» **What the task asks**: Pull every line with "photosystem" from the entries below.

» **Supplied data**:
____
623. photosystem II, EC 1.10.3.9
   2 H2O, water [chloroplast] + 4 H+, proton [chloroplast] + 4 Photon [chloroplast] + 2 Plastoquinone-9 [chloroplast] + 0.00847227 prot_G00279 [chloroplast] + 0.0043989 prot_G00287 [chloroplast] + 0.00585607 prot_G00307 [chloroplast] + 0.00411388 prot_G00566 [chloroplast] + 0.00354605 prot_G00567 [chloroplast] + 0.00863284 prot_G00585 [chloroplast] + 0.00334461 prot_G00915 [chloroplast] + 0.00747528 prot_G01159 [chloroplast] + 0.0106272 prot_G01304 [chloroplast] + 0.0170967 prot_G01589 [chloroplast] + 0.0118793 prot_G01643 [chloroplast] + 0.00340117 prot_G01676 [chloroplast] + 0.0266649 prot_G01705 [chloroplast] + 0.0114665 prot_G01724 [chloroplast] + 0.00342562 prot_P56779 [chloroplast] + 0.00150243 prot_P56781 [chloroplast] + 0.0025454 prot_P56782 [chloroplast] + 0.00239724 prot_P56790 [chloroplast] + 0.00163125 prot_P60129 [chloroplast] + 0.00139477 prot_P61839 [chloroplast] + 0.00161446 prot_P62095 [chloroplast] + 0.00152104 prot_P62100 [chloroplast] + 0.00138054 prot_P62109 [chloroplast] + 0.00172321 prot_P62113 [chloroplast] -> O2, oxygen [chloroplast] + 4 H+, proton [thylakoidLumen] + 2 Plastoquinol-9 [chloroplast]
   Genes: ATTaz_0_CG10310 and ATTaz_0_CG10360 and ATTaz_0_CG10700 and ATTaz_0_CG10860 and ATTaz_0_CG11200 and ATTaz_0_1G42060 and ATTaz_0_1G59500 and ATTaz_0_1G70150 and ATTaz_0_2G13910 and ATTaz_0_2G29660 and ATTaz_0_2G29860 and ATTaz_0_3G30370 and ATTaz_0_4G14310 and ATTaz_0_5G64940 and AtCg00070 and AtCg00080 and AtCg00220 and AtCg00300 and AtCg00550 and AtCg00560 and AtCg00570 and AtCg00580 and AtCg00690 and AtCg00700

624. photosystem II, EC 1.10.3.9
   2 H2O, water [chloroplast] + 4 H+, proton [chloroplast] + 4 Photon [chloroplast] + 2 Plastoquinone-9 [chloroplast] + 0.00847227 prot_G00279 [chloroplast] + 0.0043989 prot_G00287 [chloroplast] + 0.00585607 prot_G00307 [chloroplast] + 0.00411388 prot_G00566 [chloroplast] + 0.00354605 prot_G00567 [chloroplast] + 0.00863284 prot_G00585 [chloroplast] + 0.00334461 prot_G00915 [chloroplast] + 0.00747528 prot_G01159 [chloroplast] + 0.0106272 prot_G01304 [chloroplast] + 0.00340117 prot_G01624 [chloroplast] + 0.0118793 prot_G01643 [chloroplast] + 0.0266649 prot_G01705 [chloroplast] + 0.0170967 prot_G01706 [chloroplast] + 0.0114665 prot_G01724 [chloroplast] + 0.00342562 prot_P56779 [chloroplast] + 0.00150243 prot_P56781 [chloroplast] + 0.0025454 prot_P56782 [chloroplast] + 0.00239724 prot_P56790 [chloroplast] + 0.00163125 prot_P60129 [chloroplast] + 0.00139477 prot_P61839 [chloroplast] + 0.00161446 prot_P62095 [chloroplast] + 0.00152104 prot_P62100 [chloroplast] + 0.00138054 prot_P62109 [chloroplast] + 0.00172321 prot_P62113 [chloroplast] -> O2, oxygen [chloroplast] + 4 H+, proton [thylakoidLumen] + 2 Plastoquinol-9 [chloroplast]
   Genes: ATTaz_0_CG10310 and ATTaz_0_CG10360 and ATTaz_0_CG10570 and ATTaz_0_CG10990 and ATTaz_0_CG11200 and ATTaz_0_1G42060 and ATTaz_0_1G59500 and ATTaz_0_1G70150 and ATTaz_0_2G13910 and ATTaz_0_2G29660 and ATTaz_0_2G29860 and ATTaz_0_3G30370 and ATTaz_0_4G14310 and ATTaz_0_5G64940 and AtCg00070 and AtCg00080 and AtCg00220 and AtCg00300 and AtCg00550 and AtCg00560 and AtCg00570 and AtCg00580 and AtCg00690 and AtCg00700

625. photosystem II, EC 1.10.3.9
   2 H2O, water [chloroplast] + 4 H+, proton [chloroplast] + 4 Photon [chloroplast] + 2 Plastoquinone-9 [chloroplast] + 0.00847227 prot_G00279 [chloroplast] + 0.0043989 prot_G00287 [chloroplast] + 0.00585607 prot_G00307 [chloroplast] + 0.00411388 prot_G00566 [chloroplast] + 0.00354605 prot_G00567 [chloroplast] + 0.00863284 prot_G00585 [chloroplast] + 0.00334461 prot_G00915 [chloroplast] + 0.00747528 prot_G01159 [chloroplast] + 0.0106272 prot_G01304 [chloroplast] + 0.0170967 prot_G01597 [chloroplast] + 0.0118793 prot_G01643 [chloroplast] + 0.00340117 prot_G01683 [chloroplast] + 0.0266649 prot_G01705 [chloroplast] + 0.0114665 prot_G01724 [chloroplast] + 0.00342562 prot_P56779 [chloroplast] + 0.00150243 prot_P56781 [chloroplast] + 0.0025454 prot_P56782 [chloroplast] + 0.00239724 prot_P56790 [chloroplast] + 0.00163125 prot_P60129 [chloroplast] + 0.00139477 prot_P61839 [chloroplast] + 0.00161446 prot_P62095 [chloroplast] + 0.00152104 prot_P62100 [chloroplast] + 0.00138054 prot_P62109 [chloroplast] + 0.00172321 prot_P62113 [chloroplast] -> O2, oxygen [chloroplast] + 4 H+, proton [thylakoidLumen] + 2 Plastoquinol-9 [chloroplast]
   Genes: ATTaz_0_CG10310 and ATTaz_0_CG10360 and ATTaz_0_CG10560 and ATTaz_0_CG11000 and ATTaz_0_CG11200 and ATTaz_0_1G42060 and ATTaz_0_1G59500 and ATTaz_0_1G70150 and ATTaz_0_2G13910 and ATTaz_0_2G29660 and ATTaz_0_2G29860 and ATTaz_0_3G30370 and ATTaz_0_4G14310 and ATTaz_0_5G64940 and AtCg00070 and AtCg00080 and AtCg00220 and AtCg00300 and AtCg00550 and AtCg00560 and AtCg00570 and AtCg00580 and AtCg00690 and AtCg00700

626. photosystem II, EC 1.10.3.9
   2 H2O, water [chloroplast] + 4 H+, proton [chloroplast] + 4 Photon [chloroplast] + 2 Plastoquinone-9 [chloroplast] + 0.00847227 prot_G00279 [chloroplast] + 0.0043989 prot_G00287 [chloroplast] + 0.00585607 prot_G00307 [chloroplast] + 0.00411388 prot_G00566 [chloroplast] + 0.00354605 prot_G00567 [chloroplast] + 0.00863284 prot_G00585 [chloroplast] + 0.00334461 prot_G00915 [chloroplast] + 0.00747528 prot_G01159 [chloroplast] + 0.0106272 prot_G01304 [chloroplast] + 0.0170967 prot_G01604 [chloroplast] + 0.00340117 prot_G01626 [chloroplast] + 0.0118793 prot_G01643 [chloroplast] + 0.00884852 prot_G01678 [chloroplast] + 0.0266649 prot_G01705 [chloroplast] + 0.00342562 prot_P56779 [chloroplast] + 0.00150243 prot_P56781 [chloroplast] + 0.0025454 prot_P56782 [chloroplast] + 0.00239724 prot_P56790 [chloroplast] + 0.00163125 prot_P60129 [chloroplast] + 0.00139477 prot_P61839 [chloroplast] + 0.00161446 prot_P62095 [chloroplast] + 0.00152104 prot_P62100 [chloroplast] + 0.00138054 prot_P62109 [chloroplast] + 0.00172321 prot_P62113 [chloroplast] -> O2, oxygen [chloroplast] + 4 H+, proton [thylakoidLumen] + 2 Plastoquinol-9 [chloroplast]
   Genes: ATTaz_0_CG10250 and ATTaz_0_CG10360 and ATTaz_0_CG10710 and ATTaz_0_CG10850 and ATTaz_0_CG11200 and ATTaz_0_1G42060 and ATTaz_0_1G59500 and ATTaz_0_1G70150 and ATTaz_0_2G13910 and ATTaz_0_2G29660 and ATTaz_0_2G29860 and ATTaz_0_3G30370 and ATTaz_0_4G14310 and ATTaz_0_5G64940 and AtCg00070 and AtCg00080 and AtCg00220 and AtCg00300 and AtCg00550 and AtCg00560 and AtCg00570 and AtCg00580 and AtCg00690 and AtCg00700

Subsystem: Lightreactions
____
» **Exercise response**:
623. photosystem II, EC 1.10.3.9
624. photosystem II, EC 1.10.3.9
625. photosystem II, EC 1.10.3.9
626. photosystem II, EC 1.10.3.9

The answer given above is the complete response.